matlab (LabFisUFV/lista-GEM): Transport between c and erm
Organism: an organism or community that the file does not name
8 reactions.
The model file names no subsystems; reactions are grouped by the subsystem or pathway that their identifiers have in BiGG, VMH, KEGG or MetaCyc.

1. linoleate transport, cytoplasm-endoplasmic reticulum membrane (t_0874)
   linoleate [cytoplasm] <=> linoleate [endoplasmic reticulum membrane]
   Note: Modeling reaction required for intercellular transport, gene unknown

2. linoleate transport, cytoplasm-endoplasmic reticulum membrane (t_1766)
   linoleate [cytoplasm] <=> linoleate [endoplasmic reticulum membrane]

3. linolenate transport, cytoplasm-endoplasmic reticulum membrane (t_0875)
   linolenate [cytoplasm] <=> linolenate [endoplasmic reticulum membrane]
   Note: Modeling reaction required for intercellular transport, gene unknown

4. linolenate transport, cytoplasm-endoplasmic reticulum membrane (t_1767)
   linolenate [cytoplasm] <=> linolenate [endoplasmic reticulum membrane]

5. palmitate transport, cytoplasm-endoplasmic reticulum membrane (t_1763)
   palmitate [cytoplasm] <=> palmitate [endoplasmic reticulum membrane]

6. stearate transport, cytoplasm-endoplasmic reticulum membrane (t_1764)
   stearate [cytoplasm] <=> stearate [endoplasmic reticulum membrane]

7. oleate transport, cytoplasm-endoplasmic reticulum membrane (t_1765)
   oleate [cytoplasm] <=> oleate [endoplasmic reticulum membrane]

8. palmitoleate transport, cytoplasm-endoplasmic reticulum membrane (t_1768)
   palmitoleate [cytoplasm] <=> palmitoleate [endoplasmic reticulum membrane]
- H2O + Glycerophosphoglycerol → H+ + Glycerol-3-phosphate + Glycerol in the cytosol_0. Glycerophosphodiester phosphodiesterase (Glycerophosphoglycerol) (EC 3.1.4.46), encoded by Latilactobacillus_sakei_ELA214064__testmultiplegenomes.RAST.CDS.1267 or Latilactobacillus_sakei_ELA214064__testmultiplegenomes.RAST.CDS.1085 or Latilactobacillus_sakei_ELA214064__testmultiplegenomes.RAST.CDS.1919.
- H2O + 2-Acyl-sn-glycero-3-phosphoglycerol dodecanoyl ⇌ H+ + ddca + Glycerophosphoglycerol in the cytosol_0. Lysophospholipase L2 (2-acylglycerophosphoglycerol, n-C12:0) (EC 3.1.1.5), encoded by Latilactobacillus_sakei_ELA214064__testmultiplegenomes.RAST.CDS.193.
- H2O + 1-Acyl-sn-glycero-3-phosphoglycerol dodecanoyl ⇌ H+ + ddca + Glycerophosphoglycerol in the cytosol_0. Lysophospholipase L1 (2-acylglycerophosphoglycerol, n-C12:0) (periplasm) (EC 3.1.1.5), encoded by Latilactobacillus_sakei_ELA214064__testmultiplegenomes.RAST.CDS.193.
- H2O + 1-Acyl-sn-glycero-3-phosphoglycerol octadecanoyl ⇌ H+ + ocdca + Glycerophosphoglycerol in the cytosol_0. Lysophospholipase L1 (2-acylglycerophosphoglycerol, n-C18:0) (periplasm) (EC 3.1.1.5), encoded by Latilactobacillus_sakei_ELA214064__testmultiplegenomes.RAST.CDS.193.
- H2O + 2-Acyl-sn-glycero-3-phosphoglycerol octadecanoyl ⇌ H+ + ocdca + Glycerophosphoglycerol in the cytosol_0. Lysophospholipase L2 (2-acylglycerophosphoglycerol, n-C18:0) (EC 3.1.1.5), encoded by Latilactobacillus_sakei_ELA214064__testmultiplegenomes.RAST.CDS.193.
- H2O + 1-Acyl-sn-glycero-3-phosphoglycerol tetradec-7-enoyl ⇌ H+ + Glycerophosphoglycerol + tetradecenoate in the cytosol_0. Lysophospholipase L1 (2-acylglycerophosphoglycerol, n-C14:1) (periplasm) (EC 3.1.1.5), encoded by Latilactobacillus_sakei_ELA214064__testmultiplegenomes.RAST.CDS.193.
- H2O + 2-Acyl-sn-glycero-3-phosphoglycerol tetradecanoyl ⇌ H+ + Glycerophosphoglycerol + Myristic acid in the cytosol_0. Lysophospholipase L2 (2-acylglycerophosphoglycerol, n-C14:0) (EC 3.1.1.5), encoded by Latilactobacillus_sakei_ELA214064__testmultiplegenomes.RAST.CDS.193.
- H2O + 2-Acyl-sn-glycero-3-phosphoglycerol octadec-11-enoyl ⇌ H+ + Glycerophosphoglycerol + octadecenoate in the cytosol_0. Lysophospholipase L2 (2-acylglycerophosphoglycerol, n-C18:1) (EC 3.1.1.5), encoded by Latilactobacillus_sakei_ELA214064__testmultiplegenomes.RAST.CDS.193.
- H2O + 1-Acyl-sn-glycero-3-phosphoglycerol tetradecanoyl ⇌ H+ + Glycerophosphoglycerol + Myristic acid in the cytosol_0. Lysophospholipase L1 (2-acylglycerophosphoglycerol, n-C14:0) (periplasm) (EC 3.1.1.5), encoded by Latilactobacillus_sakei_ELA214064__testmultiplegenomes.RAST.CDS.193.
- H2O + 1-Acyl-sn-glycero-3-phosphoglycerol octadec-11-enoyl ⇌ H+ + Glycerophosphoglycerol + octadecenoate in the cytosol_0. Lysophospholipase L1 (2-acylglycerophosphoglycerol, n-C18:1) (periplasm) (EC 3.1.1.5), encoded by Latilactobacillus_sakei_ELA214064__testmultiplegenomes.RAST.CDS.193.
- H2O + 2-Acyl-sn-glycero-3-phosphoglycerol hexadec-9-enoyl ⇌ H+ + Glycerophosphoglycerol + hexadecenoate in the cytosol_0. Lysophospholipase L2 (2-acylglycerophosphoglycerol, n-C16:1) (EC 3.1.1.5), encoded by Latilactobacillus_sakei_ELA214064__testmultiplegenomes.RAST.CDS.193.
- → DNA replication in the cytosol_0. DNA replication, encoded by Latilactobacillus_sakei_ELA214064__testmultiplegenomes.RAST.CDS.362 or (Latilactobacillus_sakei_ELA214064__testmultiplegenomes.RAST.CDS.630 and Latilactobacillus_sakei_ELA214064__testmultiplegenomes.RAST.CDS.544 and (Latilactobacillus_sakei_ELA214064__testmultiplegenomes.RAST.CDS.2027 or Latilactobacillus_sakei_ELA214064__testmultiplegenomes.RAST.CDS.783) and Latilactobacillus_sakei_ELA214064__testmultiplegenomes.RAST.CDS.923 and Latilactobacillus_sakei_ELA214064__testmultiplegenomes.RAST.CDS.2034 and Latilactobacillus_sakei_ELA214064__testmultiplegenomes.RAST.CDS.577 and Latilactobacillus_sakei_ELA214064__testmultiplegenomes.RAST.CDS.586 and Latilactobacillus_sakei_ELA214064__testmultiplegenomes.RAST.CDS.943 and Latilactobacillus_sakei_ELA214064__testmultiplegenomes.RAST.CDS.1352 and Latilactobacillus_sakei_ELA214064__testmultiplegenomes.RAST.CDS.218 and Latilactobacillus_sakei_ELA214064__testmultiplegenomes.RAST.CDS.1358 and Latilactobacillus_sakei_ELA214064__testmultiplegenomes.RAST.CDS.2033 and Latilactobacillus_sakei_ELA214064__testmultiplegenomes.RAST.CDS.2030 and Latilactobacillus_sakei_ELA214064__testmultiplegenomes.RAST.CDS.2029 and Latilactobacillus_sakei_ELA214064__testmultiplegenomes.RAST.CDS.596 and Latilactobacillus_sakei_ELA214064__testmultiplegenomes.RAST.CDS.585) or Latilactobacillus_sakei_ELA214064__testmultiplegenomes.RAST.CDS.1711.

---

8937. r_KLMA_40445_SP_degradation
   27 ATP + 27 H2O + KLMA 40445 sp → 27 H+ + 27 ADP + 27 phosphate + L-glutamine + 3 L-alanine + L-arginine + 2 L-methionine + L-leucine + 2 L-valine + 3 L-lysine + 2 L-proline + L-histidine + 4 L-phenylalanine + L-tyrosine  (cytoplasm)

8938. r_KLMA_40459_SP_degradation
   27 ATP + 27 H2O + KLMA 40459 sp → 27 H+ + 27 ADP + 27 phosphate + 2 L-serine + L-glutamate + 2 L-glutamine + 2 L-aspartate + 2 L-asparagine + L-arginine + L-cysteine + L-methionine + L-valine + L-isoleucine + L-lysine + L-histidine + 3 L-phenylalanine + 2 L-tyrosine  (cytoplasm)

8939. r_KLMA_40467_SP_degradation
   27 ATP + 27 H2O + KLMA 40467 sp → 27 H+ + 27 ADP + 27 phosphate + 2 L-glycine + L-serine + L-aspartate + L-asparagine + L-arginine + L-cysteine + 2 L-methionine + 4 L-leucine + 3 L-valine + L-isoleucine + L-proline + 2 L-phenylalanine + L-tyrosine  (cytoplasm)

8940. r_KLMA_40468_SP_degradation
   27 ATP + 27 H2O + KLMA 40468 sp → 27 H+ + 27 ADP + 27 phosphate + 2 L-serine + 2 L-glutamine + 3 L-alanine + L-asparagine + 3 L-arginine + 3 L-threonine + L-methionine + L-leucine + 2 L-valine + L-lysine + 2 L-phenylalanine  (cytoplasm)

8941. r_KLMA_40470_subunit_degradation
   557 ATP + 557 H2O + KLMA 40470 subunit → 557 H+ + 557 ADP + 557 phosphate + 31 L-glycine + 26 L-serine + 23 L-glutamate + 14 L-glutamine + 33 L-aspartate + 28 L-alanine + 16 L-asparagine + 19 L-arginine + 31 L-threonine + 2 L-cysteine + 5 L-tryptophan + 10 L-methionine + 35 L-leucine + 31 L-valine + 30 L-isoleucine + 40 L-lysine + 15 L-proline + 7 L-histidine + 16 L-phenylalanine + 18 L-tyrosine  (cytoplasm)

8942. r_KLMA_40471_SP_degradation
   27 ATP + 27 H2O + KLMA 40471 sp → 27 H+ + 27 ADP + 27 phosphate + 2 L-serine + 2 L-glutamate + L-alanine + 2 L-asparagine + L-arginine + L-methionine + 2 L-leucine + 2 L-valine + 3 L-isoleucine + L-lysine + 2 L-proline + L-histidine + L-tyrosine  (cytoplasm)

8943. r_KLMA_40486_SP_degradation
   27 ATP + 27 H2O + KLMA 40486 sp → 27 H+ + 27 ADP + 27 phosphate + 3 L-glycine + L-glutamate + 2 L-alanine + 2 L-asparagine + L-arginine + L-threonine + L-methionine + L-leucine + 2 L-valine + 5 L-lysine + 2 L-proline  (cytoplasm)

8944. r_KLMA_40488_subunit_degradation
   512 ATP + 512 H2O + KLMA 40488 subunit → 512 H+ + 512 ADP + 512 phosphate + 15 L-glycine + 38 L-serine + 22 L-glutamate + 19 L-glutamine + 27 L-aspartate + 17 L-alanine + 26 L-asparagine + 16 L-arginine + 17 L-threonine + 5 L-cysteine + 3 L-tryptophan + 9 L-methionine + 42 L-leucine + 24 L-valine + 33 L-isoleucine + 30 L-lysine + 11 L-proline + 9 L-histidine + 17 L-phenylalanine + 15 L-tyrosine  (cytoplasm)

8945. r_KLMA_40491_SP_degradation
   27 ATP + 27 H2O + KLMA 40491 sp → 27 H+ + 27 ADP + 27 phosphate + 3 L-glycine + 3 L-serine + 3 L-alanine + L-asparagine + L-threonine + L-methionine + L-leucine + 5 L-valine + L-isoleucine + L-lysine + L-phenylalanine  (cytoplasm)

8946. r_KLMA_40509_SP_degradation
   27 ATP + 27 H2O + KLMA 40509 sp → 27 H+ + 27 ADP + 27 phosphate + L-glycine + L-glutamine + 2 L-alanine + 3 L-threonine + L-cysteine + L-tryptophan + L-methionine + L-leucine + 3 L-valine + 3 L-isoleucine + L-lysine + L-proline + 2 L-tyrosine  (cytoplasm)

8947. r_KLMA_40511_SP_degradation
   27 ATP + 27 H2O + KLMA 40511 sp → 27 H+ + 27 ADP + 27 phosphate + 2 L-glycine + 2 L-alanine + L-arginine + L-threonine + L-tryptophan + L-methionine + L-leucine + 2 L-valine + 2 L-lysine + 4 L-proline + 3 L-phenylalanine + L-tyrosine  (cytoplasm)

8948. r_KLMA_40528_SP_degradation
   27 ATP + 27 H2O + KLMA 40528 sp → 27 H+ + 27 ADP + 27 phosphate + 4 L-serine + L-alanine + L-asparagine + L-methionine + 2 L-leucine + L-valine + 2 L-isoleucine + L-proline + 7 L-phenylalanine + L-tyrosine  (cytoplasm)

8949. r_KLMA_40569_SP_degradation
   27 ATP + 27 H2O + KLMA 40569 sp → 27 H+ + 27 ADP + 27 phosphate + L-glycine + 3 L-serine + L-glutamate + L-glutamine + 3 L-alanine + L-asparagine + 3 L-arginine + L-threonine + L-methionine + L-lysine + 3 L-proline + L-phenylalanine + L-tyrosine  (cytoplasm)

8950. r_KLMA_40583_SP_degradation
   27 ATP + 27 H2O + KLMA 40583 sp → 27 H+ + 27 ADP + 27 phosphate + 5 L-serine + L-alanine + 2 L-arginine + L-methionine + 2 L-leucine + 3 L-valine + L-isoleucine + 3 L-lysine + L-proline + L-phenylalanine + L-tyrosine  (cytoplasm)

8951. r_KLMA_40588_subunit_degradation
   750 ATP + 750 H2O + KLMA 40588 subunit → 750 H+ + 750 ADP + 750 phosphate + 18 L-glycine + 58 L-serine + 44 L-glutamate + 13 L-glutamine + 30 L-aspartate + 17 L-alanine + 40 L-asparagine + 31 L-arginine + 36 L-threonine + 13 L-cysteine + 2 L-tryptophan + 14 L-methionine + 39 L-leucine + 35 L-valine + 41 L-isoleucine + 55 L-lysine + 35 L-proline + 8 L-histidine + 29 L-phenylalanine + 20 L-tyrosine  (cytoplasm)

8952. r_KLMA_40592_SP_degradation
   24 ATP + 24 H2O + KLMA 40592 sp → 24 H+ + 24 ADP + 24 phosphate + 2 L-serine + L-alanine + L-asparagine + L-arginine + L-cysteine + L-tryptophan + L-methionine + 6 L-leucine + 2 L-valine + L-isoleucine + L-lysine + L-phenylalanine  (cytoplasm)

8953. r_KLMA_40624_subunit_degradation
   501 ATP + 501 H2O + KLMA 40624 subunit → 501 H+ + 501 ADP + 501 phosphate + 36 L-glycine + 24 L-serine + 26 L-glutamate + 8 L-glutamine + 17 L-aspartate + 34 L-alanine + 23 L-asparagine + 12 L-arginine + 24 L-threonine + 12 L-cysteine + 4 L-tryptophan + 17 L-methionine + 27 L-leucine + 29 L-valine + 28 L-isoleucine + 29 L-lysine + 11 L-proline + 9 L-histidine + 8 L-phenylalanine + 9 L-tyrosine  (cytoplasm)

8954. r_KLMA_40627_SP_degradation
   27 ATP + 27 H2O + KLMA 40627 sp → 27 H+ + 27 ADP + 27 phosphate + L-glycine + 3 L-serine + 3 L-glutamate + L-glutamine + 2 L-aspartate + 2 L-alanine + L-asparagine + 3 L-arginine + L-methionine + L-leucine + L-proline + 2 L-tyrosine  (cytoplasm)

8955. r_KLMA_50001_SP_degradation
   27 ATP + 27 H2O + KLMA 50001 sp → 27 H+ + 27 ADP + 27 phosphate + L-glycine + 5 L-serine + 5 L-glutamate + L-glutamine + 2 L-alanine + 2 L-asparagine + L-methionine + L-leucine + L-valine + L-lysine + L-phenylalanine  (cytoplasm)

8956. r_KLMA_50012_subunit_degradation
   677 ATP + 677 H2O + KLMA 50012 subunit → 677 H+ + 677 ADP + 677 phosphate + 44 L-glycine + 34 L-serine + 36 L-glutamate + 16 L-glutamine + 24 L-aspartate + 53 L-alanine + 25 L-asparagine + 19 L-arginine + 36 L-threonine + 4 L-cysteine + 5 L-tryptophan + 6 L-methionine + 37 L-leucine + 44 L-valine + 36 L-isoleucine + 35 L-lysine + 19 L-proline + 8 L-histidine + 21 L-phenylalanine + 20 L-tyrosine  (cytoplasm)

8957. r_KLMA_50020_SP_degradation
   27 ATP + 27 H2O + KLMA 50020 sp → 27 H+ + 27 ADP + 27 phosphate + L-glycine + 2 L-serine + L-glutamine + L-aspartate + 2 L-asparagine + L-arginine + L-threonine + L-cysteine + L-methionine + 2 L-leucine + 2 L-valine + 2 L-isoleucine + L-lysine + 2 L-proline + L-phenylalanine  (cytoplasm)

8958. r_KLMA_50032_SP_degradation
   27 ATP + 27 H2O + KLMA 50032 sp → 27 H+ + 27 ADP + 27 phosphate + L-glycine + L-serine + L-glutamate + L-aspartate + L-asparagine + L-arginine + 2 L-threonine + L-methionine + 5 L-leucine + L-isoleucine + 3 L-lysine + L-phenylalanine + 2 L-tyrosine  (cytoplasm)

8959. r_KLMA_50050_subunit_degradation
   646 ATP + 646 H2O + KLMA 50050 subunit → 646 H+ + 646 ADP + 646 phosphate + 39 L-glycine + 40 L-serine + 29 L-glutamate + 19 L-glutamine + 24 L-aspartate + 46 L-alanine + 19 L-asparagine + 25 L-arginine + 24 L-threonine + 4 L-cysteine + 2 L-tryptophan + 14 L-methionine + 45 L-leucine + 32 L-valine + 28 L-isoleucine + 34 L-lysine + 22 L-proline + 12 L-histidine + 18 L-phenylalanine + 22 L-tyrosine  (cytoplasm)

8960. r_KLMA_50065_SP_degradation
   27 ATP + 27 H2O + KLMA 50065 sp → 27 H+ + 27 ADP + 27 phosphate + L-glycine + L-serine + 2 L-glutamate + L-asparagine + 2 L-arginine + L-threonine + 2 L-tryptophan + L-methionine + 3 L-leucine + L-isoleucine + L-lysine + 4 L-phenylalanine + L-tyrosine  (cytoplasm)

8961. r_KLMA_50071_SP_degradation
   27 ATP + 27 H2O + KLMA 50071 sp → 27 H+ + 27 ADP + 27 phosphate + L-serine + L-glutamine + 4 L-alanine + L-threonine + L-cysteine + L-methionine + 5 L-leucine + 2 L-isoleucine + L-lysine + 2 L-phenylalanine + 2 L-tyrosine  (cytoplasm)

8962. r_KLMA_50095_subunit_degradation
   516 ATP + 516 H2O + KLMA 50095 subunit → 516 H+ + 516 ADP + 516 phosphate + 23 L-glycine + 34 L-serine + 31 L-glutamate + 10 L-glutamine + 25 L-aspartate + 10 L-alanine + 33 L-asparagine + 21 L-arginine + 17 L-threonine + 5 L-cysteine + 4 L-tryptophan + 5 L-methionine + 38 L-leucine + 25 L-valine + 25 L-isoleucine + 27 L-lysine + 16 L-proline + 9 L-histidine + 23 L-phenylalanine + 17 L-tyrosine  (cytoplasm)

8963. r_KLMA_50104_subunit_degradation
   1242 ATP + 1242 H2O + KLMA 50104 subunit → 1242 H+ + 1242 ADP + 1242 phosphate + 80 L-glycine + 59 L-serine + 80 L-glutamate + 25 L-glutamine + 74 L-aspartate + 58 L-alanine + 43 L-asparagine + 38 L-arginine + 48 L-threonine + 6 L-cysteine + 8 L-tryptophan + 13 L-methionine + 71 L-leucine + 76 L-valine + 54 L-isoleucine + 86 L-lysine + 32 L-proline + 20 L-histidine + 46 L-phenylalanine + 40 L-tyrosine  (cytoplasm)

TASK OBJECTIVE:
Copy the entries above exactly, but only from the line holding "8. palmitoleate transport, cytoplasm-endoplasmic" through the line holding "palmitoleate [cytoplasm] <=>", both included.

YOUR RESPONSE:
8. palmitoleate transport, cytoplasm-endoplasmic reticulum membrane (t_1768)
   palmitoleate [cytoplasm] <=> palmitoleate [endoplasmic reticulum membrane]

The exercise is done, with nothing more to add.